GO term: beta-alanine catabolic process
Species: Mus musculus
Database: Gene Ontology annotations
Description: The chemical reactions and pathways resulting in the breakdown of beta-alanine.
Identifier: GO:0019484
Synonyms: beta-alanine breakdown; beta-alanine catabolism; beta-alanine degradation
Parent terms: is a amino acid catabolic process; is a non-proteinogenic amino acid catabolic process
Aspect: biological process
Evidence codes: ISO sequence orthology

Genes annotated directly (1):
- Aldh6a1 (aldehyde dehydrogenase family 6, subfamily A1): involved in, ISO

————

__EXERCISE DESCRIPTION__
Please retype, exactly as written, every line from the line containing "Parent terms: is" through the last line of the records above, including both of those lines, and nothing else.

__SOLUTION TO THE EXERCISE__
Parent terms: is a amino acid catabolic process; is a non-proteinogenic amino acid catabolic process
Aspect: biological process
Evidence codes: ISO sequence orthology

Genes annotated directly (1):
- Aldh6a1 (aldehyde dehydrogenase family 6, subfamily A1): involved in, ISO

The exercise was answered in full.